Materials provided
━━━━━━━━━━━━━━━━
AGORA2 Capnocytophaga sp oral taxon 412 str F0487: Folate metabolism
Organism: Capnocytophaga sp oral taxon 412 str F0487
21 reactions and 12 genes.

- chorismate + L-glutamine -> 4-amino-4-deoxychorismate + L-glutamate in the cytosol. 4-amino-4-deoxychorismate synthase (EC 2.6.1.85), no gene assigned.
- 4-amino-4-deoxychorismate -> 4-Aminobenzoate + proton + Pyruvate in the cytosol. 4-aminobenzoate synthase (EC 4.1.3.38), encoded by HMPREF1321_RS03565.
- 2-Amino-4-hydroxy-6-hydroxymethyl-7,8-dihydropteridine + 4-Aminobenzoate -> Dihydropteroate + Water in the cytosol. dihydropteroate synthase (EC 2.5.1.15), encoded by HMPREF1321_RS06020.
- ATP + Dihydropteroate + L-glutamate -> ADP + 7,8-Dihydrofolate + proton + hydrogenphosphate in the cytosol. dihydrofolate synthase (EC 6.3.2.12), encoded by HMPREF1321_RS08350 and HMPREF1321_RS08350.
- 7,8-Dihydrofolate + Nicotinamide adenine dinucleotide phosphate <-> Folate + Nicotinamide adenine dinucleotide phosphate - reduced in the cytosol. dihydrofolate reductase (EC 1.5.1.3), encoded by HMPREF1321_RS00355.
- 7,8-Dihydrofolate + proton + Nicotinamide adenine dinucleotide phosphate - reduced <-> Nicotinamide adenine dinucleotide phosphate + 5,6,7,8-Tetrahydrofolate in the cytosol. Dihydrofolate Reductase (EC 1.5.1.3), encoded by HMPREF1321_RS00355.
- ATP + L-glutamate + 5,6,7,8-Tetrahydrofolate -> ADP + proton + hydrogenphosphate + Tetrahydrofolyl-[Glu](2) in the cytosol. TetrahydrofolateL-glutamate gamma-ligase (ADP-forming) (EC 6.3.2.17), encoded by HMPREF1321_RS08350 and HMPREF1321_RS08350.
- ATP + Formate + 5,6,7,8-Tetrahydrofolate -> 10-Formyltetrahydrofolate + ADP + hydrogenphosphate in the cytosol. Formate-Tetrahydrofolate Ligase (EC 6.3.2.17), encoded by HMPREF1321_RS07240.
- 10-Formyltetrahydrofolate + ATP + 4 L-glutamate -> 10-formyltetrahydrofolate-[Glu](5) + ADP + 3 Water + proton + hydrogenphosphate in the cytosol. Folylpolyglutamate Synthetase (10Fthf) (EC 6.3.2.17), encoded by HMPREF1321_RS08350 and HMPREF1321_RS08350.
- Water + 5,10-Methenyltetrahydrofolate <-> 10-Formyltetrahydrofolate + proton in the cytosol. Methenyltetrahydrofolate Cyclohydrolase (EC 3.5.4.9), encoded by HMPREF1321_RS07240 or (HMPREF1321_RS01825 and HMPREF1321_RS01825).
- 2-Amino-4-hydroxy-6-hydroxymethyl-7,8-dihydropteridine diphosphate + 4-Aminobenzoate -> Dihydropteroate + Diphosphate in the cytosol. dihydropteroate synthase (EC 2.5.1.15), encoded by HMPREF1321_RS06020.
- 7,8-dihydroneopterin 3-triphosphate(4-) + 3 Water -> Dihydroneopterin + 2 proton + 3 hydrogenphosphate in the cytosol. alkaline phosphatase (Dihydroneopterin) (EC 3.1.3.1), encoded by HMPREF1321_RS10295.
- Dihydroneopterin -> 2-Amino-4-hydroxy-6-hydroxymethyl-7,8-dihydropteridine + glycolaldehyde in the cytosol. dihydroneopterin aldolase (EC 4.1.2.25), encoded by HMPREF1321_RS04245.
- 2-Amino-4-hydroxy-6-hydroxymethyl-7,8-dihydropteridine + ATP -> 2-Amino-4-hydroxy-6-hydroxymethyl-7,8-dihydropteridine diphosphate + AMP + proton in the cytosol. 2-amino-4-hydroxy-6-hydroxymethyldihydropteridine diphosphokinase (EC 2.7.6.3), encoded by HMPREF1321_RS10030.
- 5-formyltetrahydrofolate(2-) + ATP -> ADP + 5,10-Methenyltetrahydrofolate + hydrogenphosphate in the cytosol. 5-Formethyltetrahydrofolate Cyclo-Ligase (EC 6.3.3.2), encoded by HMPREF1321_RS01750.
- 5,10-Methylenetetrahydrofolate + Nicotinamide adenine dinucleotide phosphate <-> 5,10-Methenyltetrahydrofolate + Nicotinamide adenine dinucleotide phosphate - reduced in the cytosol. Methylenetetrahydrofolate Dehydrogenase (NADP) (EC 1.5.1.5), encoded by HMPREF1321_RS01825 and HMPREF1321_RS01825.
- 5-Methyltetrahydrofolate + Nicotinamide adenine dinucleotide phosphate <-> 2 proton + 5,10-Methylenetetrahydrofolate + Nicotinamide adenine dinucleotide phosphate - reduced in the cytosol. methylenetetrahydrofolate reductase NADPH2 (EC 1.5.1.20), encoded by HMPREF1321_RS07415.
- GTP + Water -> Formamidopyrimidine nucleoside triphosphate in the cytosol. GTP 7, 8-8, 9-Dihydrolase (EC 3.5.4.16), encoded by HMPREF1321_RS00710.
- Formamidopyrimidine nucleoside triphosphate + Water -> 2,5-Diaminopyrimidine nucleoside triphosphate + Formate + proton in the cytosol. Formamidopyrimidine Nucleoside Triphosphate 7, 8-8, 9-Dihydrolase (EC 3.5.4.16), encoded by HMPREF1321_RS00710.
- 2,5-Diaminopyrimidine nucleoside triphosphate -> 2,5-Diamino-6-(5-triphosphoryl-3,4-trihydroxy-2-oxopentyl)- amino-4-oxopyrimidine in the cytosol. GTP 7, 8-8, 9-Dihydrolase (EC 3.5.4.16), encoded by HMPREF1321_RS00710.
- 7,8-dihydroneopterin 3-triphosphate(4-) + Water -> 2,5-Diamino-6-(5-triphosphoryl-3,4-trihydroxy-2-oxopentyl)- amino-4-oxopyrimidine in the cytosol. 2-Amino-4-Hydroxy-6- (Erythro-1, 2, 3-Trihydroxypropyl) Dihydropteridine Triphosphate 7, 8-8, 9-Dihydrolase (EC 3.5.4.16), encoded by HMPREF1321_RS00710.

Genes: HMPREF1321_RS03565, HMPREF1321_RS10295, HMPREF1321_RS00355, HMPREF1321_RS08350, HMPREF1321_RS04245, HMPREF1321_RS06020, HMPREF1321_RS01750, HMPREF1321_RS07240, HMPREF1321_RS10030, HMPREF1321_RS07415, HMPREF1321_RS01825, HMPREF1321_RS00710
━━━━━━━━━━━━━━━━
The task
Starting with the first line of the entries and ending with the line that has "- ATP + Dihydropteroate", copy each line exactly and add nothing.

Result of this task
AGORA2 Capnocytophaga sp oral taxon 412 str F0487: Folate metabolism
Organism: Capnocytophaga sp oral taxon 412 str F0487
21 reactions and 12 genes.

- chorismate + L-glutamine -> 4-amino-4-deoxychorismate + L-glutamate in the cytosol. 4-amino-4-deoxychorismate synthase (EC 2.6.1.85), no gene assigned.
- 4-amino-4-deoxychorismate -> 4-Aminobenzoate + proton + Pyruvate in the cytosol. 4-aminobenzoate synthase (EC 4.1.3.38), encoded by HMPREF1321_RS03565.
- 2-Amino-4-hydroxy-6-hydroxymethyl-7,8-dihydropteridine + 4-Aminobenzoate -> Dihydropteroate + Water in the cytosol. dihydropteroate synthase (EC 2.5.1.15), encoded by HMPREF1321_RS06020.
- ATP + Dihydropteroate + L-glutamate -> ADP + 7,8-Dihydrofolate + proton + hydrogenphosphate in the cytosol. dihydrofolate synthase (EC 6.3.2.12), encoded by HMPREF1321_RS08350 and HMPREF1321_RS08350.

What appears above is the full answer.